[Opening Information given section]
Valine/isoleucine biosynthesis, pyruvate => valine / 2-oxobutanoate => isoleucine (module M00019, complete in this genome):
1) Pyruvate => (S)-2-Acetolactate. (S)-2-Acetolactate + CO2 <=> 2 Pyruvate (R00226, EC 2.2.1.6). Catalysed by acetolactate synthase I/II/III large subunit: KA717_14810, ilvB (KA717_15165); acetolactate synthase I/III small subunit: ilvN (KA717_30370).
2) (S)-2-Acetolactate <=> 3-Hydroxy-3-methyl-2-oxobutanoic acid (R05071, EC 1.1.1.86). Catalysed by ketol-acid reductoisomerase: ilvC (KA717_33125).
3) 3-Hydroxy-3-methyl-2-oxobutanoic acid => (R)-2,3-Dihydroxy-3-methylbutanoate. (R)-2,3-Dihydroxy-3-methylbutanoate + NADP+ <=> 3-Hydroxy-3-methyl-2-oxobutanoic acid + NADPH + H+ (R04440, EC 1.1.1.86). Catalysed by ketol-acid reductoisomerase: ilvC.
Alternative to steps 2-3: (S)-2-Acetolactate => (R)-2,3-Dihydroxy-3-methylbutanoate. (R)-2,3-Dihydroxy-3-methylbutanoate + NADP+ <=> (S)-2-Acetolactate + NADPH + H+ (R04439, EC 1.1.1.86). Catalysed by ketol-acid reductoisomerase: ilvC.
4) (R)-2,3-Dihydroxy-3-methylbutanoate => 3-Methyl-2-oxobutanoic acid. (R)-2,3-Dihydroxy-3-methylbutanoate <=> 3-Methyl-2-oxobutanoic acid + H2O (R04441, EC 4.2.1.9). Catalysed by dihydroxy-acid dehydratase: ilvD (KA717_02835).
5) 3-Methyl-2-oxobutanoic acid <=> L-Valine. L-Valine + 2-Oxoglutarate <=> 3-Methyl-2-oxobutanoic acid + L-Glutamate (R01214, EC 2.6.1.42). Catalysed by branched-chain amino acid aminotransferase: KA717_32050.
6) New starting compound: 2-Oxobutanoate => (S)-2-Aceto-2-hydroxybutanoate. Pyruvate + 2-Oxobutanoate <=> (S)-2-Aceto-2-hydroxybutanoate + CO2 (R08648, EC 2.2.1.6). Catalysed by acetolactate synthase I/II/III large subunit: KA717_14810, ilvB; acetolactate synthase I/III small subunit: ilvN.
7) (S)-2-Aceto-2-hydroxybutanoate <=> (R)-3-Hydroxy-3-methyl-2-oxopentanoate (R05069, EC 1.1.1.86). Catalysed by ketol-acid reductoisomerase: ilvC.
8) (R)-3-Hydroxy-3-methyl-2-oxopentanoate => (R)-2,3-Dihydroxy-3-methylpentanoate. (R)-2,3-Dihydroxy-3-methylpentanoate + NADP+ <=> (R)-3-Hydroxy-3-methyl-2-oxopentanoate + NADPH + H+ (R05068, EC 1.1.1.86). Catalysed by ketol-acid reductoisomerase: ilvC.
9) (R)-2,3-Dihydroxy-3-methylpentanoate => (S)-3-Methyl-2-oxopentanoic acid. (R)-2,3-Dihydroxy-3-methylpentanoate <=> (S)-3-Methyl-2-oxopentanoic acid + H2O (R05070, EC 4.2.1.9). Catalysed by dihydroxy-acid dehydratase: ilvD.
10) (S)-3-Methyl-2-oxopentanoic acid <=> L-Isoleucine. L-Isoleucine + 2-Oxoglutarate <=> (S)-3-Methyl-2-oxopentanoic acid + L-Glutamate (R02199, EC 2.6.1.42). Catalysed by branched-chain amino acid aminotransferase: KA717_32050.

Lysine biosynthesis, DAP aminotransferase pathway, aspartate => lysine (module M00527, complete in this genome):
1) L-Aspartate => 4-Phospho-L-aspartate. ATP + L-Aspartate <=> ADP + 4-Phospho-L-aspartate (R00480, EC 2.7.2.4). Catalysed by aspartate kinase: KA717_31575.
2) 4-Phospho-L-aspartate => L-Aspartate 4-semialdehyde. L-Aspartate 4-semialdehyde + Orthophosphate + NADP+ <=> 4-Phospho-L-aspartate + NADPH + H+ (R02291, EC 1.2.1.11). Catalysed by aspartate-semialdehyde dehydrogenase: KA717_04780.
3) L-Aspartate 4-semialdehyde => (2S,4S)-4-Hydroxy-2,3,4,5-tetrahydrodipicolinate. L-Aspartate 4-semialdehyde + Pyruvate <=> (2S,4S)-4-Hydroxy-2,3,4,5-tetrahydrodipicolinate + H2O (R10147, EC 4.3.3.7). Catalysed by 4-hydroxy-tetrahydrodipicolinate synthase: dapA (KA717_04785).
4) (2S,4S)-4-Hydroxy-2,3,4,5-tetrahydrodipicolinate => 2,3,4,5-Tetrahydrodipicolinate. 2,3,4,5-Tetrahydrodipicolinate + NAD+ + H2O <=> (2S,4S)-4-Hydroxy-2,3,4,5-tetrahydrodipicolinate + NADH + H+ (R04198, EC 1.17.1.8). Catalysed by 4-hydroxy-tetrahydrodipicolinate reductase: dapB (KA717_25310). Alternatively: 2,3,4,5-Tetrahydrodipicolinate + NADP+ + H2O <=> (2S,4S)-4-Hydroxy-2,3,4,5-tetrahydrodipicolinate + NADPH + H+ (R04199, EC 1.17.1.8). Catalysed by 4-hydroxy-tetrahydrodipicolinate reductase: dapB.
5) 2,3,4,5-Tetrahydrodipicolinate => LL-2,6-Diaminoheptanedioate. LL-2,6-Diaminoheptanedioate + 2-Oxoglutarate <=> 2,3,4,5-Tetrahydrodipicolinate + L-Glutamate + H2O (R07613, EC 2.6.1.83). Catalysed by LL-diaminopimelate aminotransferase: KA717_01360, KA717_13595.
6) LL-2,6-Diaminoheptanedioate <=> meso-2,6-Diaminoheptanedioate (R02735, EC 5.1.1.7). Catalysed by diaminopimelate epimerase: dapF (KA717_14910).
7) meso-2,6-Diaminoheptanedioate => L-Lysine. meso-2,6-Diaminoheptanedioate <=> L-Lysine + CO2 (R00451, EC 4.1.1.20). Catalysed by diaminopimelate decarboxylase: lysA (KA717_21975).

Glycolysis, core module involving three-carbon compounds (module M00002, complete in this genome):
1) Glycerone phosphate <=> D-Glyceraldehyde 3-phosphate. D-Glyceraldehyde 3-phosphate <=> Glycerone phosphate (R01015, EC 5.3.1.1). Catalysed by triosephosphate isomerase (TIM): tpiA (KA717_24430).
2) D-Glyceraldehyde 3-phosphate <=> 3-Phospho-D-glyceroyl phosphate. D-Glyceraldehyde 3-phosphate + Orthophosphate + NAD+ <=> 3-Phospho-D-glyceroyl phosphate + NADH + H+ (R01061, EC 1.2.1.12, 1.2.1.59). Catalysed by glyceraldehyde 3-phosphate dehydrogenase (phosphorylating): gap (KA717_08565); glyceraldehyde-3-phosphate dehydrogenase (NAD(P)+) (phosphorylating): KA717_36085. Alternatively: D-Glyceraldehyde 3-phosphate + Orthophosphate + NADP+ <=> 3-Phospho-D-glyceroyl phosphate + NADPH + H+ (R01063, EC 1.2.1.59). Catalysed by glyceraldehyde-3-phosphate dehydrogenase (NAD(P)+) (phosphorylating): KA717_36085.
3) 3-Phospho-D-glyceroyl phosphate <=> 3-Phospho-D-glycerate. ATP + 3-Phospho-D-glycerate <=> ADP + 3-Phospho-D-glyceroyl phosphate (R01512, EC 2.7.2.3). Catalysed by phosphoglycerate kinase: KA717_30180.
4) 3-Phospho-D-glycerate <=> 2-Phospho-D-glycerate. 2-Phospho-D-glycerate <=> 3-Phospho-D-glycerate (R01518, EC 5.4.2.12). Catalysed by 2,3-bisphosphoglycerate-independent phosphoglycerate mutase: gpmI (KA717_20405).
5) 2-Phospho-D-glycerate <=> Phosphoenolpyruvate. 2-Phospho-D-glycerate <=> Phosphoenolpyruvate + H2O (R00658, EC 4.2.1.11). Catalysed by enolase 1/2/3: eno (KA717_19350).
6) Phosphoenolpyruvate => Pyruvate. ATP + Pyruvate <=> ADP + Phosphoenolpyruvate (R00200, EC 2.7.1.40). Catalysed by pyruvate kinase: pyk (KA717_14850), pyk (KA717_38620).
[Closing Information given section]
[Opening Information given section]
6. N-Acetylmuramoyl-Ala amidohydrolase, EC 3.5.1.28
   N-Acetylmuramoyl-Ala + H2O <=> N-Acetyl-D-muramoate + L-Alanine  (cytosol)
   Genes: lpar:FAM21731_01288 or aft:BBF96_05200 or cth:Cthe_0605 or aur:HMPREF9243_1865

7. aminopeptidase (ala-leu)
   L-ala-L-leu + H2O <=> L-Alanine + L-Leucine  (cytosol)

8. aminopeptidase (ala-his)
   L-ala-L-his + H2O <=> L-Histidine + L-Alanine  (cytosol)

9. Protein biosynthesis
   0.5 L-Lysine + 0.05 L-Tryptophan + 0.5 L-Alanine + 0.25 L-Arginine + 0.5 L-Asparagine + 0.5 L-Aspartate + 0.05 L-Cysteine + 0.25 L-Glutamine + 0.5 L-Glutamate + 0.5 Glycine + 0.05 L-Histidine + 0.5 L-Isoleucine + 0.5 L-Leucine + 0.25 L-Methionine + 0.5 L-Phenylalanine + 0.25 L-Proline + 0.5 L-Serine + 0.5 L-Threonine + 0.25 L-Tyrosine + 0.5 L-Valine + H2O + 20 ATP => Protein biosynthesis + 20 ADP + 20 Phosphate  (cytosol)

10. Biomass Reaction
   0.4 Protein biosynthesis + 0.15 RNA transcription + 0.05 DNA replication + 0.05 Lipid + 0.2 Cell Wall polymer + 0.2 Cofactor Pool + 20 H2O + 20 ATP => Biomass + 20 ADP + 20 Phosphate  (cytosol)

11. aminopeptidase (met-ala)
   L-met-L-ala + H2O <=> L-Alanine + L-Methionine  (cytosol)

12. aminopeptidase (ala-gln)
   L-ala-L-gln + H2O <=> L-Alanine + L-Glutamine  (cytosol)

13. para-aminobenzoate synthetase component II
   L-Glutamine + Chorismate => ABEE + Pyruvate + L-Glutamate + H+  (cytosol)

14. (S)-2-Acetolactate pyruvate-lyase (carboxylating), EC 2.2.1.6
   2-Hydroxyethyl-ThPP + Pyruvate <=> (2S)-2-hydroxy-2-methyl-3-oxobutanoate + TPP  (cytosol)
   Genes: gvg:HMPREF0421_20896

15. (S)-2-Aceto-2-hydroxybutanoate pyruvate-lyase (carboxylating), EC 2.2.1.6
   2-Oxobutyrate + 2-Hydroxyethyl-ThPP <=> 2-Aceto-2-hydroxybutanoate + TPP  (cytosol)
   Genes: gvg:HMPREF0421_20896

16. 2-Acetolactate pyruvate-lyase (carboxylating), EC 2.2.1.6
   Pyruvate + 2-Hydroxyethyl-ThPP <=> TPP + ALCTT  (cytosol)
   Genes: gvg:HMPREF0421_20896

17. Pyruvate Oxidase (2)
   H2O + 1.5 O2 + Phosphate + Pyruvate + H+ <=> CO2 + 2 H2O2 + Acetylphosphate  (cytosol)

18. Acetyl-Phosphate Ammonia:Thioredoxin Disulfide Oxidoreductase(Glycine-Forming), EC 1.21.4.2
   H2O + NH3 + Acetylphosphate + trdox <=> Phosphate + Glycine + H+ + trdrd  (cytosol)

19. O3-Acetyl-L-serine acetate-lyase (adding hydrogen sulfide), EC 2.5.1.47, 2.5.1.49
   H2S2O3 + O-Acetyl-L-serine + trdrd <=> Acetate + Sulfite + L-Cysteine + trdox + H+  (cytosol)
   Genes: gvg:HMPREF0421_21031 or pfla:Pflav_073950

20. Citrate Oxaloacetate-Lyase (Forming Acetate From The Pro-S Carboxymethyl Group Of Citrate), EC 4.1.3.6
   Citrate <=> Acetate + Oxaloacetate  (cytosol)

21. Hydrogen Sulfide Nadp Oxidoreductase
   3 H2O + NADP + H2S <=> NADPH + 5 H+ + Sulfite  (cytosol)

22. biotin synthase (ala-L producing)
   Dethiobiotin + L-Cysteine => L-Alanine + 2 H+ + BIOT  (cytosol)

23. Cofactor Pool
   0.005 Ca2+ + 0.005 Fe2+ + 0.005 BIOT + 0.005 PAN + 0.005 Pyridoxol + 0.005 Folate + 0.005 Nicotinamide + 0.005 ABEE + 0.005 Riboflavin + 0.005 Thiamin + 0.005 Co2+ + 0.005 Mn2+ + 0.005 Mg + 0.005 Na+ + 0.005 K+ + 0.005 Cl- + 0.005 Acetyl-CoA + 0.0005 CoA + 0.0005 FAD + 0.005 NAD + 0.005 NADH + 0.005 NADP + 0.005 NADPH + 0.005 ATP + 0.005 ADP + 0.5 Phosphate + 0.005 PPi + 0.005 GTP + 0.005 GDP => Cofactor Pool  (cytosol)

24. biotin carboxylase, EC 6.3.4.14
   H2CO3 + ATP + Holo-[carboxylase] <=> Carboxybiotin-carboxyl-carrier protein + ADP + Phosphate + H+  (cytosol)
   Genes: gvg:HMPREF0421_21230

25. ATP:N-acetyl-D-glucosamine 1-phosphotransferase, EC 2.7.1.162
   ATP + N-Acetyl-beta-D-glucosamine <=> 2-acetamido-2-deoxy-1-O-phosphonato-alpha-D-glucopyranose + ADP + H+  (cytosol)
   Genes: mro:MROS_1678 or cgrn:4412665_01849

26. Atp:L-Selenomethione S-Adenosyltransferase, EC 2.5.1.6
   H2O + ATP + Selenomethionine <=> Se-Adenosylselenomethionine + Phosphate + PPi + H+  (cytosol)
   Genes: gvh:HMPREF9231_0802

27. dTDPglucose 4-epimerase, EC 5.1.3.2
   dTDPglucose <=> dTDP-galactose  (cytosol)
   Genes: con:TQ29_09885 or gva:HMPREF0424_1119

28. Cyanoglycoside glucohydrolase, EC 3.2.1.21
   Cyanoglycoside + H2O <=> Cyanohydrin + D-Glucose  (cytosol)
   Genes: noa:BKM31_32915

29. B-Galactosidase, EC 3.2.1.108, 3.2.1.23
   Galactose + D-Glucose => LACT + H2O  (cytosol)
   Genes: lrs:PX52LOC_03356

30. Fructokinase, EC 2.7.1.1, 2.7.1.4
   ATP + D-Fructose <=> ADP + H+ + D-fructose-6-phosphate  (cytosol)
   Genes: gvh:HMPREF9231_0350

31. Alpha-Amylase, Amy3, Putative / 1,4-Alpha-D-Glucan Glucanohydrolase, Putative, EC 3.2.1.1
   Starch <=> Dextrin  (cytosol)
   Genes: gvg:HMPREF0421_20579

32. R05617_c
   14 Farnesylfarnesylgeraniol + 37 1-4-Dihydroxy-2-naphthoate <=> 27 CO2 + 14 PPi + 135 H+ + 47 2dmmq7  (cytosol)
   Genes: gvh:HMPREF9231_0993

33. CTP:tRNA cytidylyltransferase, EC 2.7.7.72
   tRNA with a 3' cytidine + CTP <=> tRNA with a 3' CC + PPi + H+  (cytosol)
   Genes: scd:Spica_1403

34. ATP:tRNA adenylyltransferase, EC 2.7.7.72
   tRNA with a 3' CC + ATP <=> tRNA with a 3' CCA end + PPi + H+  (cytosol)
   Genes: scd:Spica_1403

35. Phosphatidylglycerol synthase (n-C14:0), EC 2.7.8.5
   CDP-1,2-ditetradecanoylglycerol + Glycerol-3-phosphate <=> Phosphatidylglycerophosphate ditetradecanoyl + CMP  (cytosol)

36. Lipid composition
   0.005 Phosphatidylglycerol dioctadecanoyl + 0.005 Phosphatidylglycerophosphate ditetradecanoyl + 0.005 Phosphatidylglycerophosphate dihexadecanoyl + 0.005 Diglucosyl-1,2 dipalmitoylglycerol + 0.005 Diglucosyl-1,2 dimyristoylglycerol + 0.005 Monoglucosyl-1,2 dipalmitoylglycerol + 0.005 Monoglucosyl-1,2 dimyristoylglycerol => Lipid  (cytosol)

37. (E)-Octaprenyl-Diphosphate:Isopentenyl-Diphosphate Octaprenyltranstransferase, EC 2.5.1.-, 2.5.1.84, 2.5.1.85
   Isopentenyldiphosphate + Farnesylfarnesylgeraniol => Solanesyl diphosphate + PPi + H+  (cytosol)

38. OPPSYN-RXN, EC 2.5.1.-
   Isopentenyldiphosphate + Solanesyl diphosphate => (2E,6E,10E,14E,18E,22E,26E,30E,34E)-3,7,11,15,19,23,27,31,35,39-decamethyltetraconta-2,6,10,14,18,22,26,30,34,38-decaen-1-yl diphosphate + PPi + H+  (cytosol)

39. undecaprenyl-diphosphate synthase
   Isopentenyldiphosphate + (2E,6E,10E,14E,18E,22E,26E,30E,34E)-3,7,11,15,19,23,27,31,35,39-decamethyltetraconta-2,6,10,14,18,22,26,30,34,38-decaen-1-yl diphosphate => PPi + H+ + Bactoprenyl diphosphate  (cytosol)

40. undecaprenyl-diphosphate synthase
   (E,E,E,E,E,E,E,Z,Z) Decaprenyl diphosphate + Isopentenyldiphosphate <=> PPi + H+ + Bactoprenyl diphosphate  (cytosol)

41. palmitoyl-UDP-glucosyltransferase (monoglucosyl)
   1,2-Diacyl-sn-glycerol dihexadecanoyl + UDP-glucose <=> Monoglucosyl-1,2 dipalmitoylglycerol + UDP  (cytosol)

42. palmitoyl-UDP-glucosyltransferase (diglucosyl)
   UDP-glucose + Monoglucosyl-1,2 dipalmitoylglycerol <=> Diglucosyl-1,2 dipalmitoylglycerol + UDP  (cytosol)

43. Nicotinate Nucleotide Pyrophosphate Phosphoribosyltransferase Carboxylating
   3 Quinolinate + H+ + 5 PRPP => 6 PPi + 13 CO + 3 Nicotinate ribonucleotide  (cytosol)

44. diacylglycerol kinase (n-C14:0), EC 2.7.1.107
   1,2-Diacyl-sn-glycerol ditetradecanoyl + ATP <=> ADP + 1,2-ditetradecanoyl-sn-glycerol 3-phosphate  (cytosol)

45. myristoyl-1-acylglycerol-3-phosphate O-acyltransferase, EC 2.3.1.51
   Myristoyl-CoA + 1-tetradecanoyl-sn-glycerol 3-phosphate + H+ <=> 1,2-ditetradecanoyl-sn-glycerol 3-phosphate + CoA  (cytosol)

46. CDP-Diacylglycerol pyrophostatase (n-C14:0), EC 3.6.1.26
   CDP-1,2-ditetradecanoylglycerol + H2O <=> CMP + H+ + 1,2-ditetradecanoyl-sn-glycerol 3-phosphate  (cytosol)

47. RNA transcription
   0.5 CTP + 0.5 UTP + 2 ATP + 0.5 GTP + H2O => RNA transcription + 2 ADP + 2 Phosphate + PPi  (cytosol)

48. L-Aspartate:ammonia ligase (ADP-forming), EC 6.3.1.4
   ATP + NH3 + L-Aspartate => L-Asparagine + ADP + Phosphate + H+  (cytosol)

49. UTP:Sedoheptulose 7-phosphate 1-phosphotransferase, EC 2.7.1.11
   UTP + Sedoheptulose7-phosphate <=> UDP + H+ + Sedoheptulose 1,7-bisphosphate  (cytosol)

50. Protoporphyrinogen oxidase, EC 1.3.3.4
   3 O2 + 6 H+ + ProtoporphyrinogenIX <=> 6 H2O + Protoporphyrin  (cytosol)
[Closing Information given section]
What the task asks - Reply with one number, the count of lines in the entries that hold the string "Hydroxyethyl".

Completed exercise - 3